UNSATURATED FLOW IN FRACTURES WITH ANISOTROPIC VARIABLE APERTURES

 

C. MASCIOPINTO*, M. BENEDINI

 

CNR- National Research Council - Water Research Institute,

Via F. De Blasio 5, 70123 - Bari, Italy

Tel.: 0039 80 5313354 - Fax: 0039 80 5313365 E-mail: irsacm08@area.ba.cnr.it

 

 

ABSTRACT

Vertical movement of water in a fracture plane under unsaturated condition has been investigated by means of a computational code. The relevant conceptual model is based on a 2D approximation of the generalized Darcy law. Portion of the fracture is occupied by wetting and non-wetting phases, respectively, according to the capillary pressure and global accessibility criteria.

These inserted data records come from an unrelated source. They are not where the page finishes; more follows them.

Glycine, serine and threonine metabolism in Kluyveromyces lactis (strain ATCC 8585 / CBS 2359 / DSM 70799 / NBRC 1267 / NRRL Y-1140 / WM37)
Subsystem of Path2Models BMID000000140836, a genome-scale metabolic model of Kluyveromyces lactis (strain ATCC 8585 / CBS 2359 / DSM 70799 / NBRC 1267 / NRRL Y-1140 / WM37). It holds 32 reactions and 29 genes.
The model assigns no subsystems; reactions are grouped by the KEGG pathway of their KEGG reaction. Arrows are two-way because the pipeline did not curate directions.

- H2O + L-cystathionine dizwitterion ⇌ homocysteine zwitterion + L-serine in the intracellular. L-serine hydro-lyase (adding homocysteine; L-cystathionine-forming) (EC 4.2.1.22), encoded by KLLA0F09317g.
- homocysteine zwitterion + betaine ⇌ N,N-dimethylglycine zwitterion + L-methionine zwitterion in the intracellular. Trimethylaminoacetate:L-homosysteine S-methyltransferase (EC 2.1.1.5), encoded by KLLA0E20065g.
- L-serine + glyoxylate ⇌ glycine + 3-hydroxypyruvate in the intracellular. L-Serine:glyoxylate aminotransferase (EC 2.6.1.45), encoded by KLLA0F08954g or KLLA0F01210g or KLLA0F08921g.
- glycine + acetaldehyde ⇌ L-allothreonine zwitterion in the intracellular. L-Allothreonine acetaldehyde-lyase (EC 4.1.2.48, 4.1.2.49, 4.1.2.5), encoded by KLLA0F16775g.
- (6R)-5,10-methylenetetrahydrofolate + H2O + glycine ⇌ L-serine + (6S)-5,6,7,8-tetrahydrofolate in the intracellular. 5,10-Methylenetetrahydrofolate:glycine hydroxymethyltransferase (EC 2.1.2.1), encoded by KLLA0F01210g or KLLA0F08921g or KLLA0B06754g.
- pyruvate + L-serine ⇌ L-alanine zwitterion + 3-hydroxypyruvate in the intracellular. L-Serine:pyruvate aminotransferase (EC 2.6.1.51), encoded by KLLA0F08954g.
- H2O + O-phospho-L-serine ⇌ L-serine + phosphate in the intracellular. O-phospho-L-serine phosphohydrolase (EC 3.1.3.2, 3.1.3.26, 3.1.3.3, 3.1.3.8), encoded by KLLA0E16369g.
- NH4(+) + pyruvate ⇌ L-serine in the intracellular. L-serine ammonia-lyase (EC 4.2.1.13, 4.3.1.15, 4.3.1.17, 4.3.1.19), encoded by KLLA0E19779g.
- H(+) + CMP + 3-sn-phosphatidyl-L-serine ⇌ a CDP-diacylglycerol + L-serine in the intracellular. CDP-diacylglycerol:L-serine 3-phosphatidyltransferase (EC 2.7.8.8), encoded by KLLA0F09955g.
- H2O + D-glyceraldehyde 3-phosphate + L-tryptophan zwitterion ⇌ L-serine + (1S,2R)-1-C-(indol-3-yl)glycerol 3-phosphate(2-) in the intracellular. L-serine hydro-lyase [adding 1-C-(indol-3-yl)glycerol 3-phosphate; L-tryptophan and glyceraldehyde-3-phosphate-forming] (EC 4.2.1.20), encoded by KLLA0E10649g.
- H2O + L-cysteine zwitterion ⇌ H(+) + L-serine + hydrogen sulfide in the intracellular. L-serine hydro-lyase (adding hydrogen sulfide, L-cysteine-forming) (EC 4.2.1.22, 4.4.1.1), encoded by KLLA0F09317g.
- NH4(+) + dihydrolipoylprotein + (6R)-5,10-methylenetetrahydrofolate ⇌ (6S)-5,6,7,8-tetrahydrofolate + S(8)-aminomethyldihydrolipoylprotein in the intracellular. S-aminomethyldihydrolipoylprotein:(6S)-tetrahydrofolate aminomethyltransferase (ammonia-forming) (EC 2.1.2.10), encoded by KLLA0B06754g or KLLA0F01210g or KLLA0F08921g.
- CO(2) + S(8)-aminomethyldihydrolipoylprotein ⇌ glycine + lipoylprotein in the intracellular. glycine:lipoylprotein oxidoreductase (decarboxylating and acceptor-aminomethylating) (EC 1.4.4.2), encoded by KLLA0D12738g.
- glycine + acetaldehyde ⇌ L-threonine zwitterion in the intracellular. L-threonine acetaldehyde-lyase (glycine-forming) (EC 4.1.2.48, 4.1.2.5), encoded by KLLA0F16775g.
- NH4(+) + 2-oxobutanoate ⇌ L-threonine zwitterion in the intracellular. L-threonine ammonia-lyase (2-oxobutanoate-forming) (EC 4.3.1.19), encoded by KLLA0E19779g.
- O-phosphonato-L-homoserine(2-) + H2O ⇌ L-threonine zwitterion + phosphate in the intracellular. O-phospho-L-homoserine phosphate-lyase (adding water;L-threonine-forming) (EC 4.2.3.1, 4.2.99.2), encoded by KLLA0C09020g.
- H2O + glycine + dioxygen ⇌ NH4(+) + hydrogen peroxide + glyoxylate in the intracellular. glycine:oxygen oxidoreductase (deaminating) (EC 1.4.3.19, 1.4.3.3), encoded by KLLA0A08492g or KLLA0F08954g.
- 2-oxoglutarate + glycine ⇌ glyoxylate + L-glutamate in the intracellular. Glycine:2-oxoglutarate aminotransferase (EC 2.6.1.4, 2.6.1.44), encoded by KLLA0F08954g or KLLA0A08492g.
- 2-oxoglutarate + O-phospho-L-serine ⇌ 3-phospho-hydroxypyruvate + L-glutamate in the intracellular. 3-Phosphoserine:2-oxoglutarate aminotransferase (EC 2.6.1.52), encoded by KLLA0C04818g.
- H(+) + NADH(2-) + 3-phospho-hydroxypyruvate ⇌ 3-phospho-D-glycerate + NAD(+) in the intracellular. 3-Phospho-D-glycerate:NAD+ 2-oxidoreductase (EC 1.1.1.95), encoded by KLLA0C09306g.
- 3-phospho-D-glycerate ⇌ 2-phospho-D-glycerate in the intracellular. 2-Phospho-D-glycerate 2,3-phosphomutase (EC 5.4.2.1, 5.4.2.4), encoded by KLLA0C04081g or KLLA0C06908g or KLLA0E11859g or KLLA0E14961g.
- H(+) + 3-phospho-D-glycerate + ADP ⇌ D-glycerate + ATP in the intracellular. ATP:(R)-glycerate 3-phosphotransferase (EC 2.7.1.31), encoded by KLLA0E16501g.
- H(+) + NADH(2-) + L-aspartate 4-semialdehyde ⇌ L-homoserine zwitterion + NAD(+) in the intracellular. L-Homoserine:NAD+ oxidoreductase (EC 1.1.1.3), encoded by KLLA0B03872g.
- H(+) + O-phosphonato-L-homoserine(2-) + ADP ⇌ ATP + L-homoserine zwitterion in the intracellular. ATP:L-homoserine O-phosphotransferase (EC 2.7.1.39), encoded by KLLA0E11551g.
- H(+) + L-aspartate 4-semialdehyde + NADPH ⇌ L-homoserine zwitterion + NADP(+) in the intracellular. L-homoserine:NADP+ oxidoreductase (EC 1.1.1.3), encoded by KLLA0B03872g.
- H(+) + 4-phosphonato-L-aspartic acid(2-) + NADPH ⇌ L-aspartate 4-semialdehyde + NADP(+) + phosphate in the intracellular. L-Aspartate-4-semialdehyde:NADP+ oxidoreductase (phosphorylating) (EC 1.2.1.11), encoded by KLLA0D16731g.
- H(+) + NADH(2-) + lipoylprotein ⇌ dihydrolipoylprotein + NAD(+) in the intracellular. dihydrolipoylprotein:NAD+ oxidoreductase (EC 1.8.1.4), encoded by KLLA0D11154g.
- H2O + 2 ferricytochrome c + glycine ⇌ 2 H(+) + NH4(+) + 2 ferrocytochrome c + glyoxylate in the intracellular. Glycine:ferricytochrome-c oxidoreductase (deaminating) (EC 1.4.2.1), encoded by KLLA0A08492g or KLLA0F08954g.
- H2O + L-cystathionine dizwitterion ⇌ NH4(+) + 2-oxobutanoate + L-cysteine zwitterion in the intracellular. L-cystathionine cysteine-lyase (deaminating; 2-oxobutanoate-forming) (EC 4.4.1.1), encoded by KLLA0F07909g.
- NH4(+) + hydrogen peroxide + methylglyoxal ⇌ ammonioacetone + H2O + dioxygen in the intracellular. aminoacetone:oxygen oxidoreductase(deaminating) (EC 1.4.3.21, 1.4.3.4), encoded by KLLA0E18371g.
- H(+) + glycine + succinyl-CoA(5-) ⇌ CoA + CO(2) + 5-aminolevulinate in the intracellular. succinyl-CoA:glycine C-succinyltransferase (decarboxylating) (EC 2.3.1.37), encoded by KLLA0C15059g.
- ATP + L-aspartate(1-) ⇌ 4-phosphonato-L-aspartic acid(2-) + ADP in the intracellular. ATP:L-aspartate 4-phosphotransferase (EC 2.7.2.4), encoded by KLLA0F27599g.

Genes: KLLA0C04081g, KLLA0C06908g, KLLA0E11859g, KLLA0E14961g, KLLA0E16501g, KLLA0F08954g, KLLA0F01210g, KLLA0F08921g, KLLA0C09306g, KLLA0F09317g, KLLA0F07909g, KLLA0F16775g, KLLA0F27599g, KLLA0C04818g, KLLA0E16369g, KLLA0B06754g, KLLA0E19779g, KLLA0A08492g, KLLA0C09020g, KLLA0D16731g, KLLA0E11551g, KLLA0D12738g, KLLA0C15059g, KLLA0B03872g, KLLA0E18371g, KLLA0D11154g, KLLA0F09955g, KLLA0E10649g, KLLA0E20065g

The finite difference method was used in the computational code to solve the nonlinear set of equations. An internal iteration method was used at every time step to evaluate the nodal value of the pressure head, in agreement with the mass-balance equation and the characteristic functional relationships of the coefficients. The variable apertures were calculated by means a spatial correlation matrix which can be considered also anisotropic. The code results were tested with results known in the literatures for isotropic correlation of fracture apertures. A fingering effect in the pressure head distribution within the fracture plane was noted. The application of the code to a fracture with anisotropic aperture variability showed a reduction of the fingering due to larger values of apertures selected, in the x direction.

 

Keywords: Fractured media; Unsaturated flow; Numerical model.

 

INTRODUCTION

Unsaturated flow is very important to understand the vertical movement of pollutants. An example is the estimation of the effects on deeper aquifers of potential releases of leachate by no-controlled waste landfills. In the Apulia Region (South Italy) this aspect received particular attention because in the carbonatic platform is inserted a fractured aquifer interested by heavy withdrawals for drinking uses. Obviously, the behavior of leachate infiltration derived by landfills depends upon the medium characteristics, which govern fluid flow, fluid interactions with the rock matrix and fracture aperture variability. Moreover, unsaturated hydraulic conductivity is highly dependent upon the moisture content in the system. Capillary theory of moisture retention suggests that since fractures are region at relatively large voids, they will drain under smaller suction head than the surrounding rock matrix. Therefore in steady unsaturated flow through fractured media the moisture will preferentially move through the matrix pore system. Nevertheless the existence of a low permeability mineralized layer or coating at the interface fracture-rock matrix may substantially reduce matrix imbibition and the water flow can be considered fracture dominated. Fractures in the Apulia aquifer are often open and partly filled with calcspar or terra rossa, which is a coating material that include iron (15%) and aluminum oxides (30%), silica (33%) and other minor compounds (Dell'Anna et al., 1985).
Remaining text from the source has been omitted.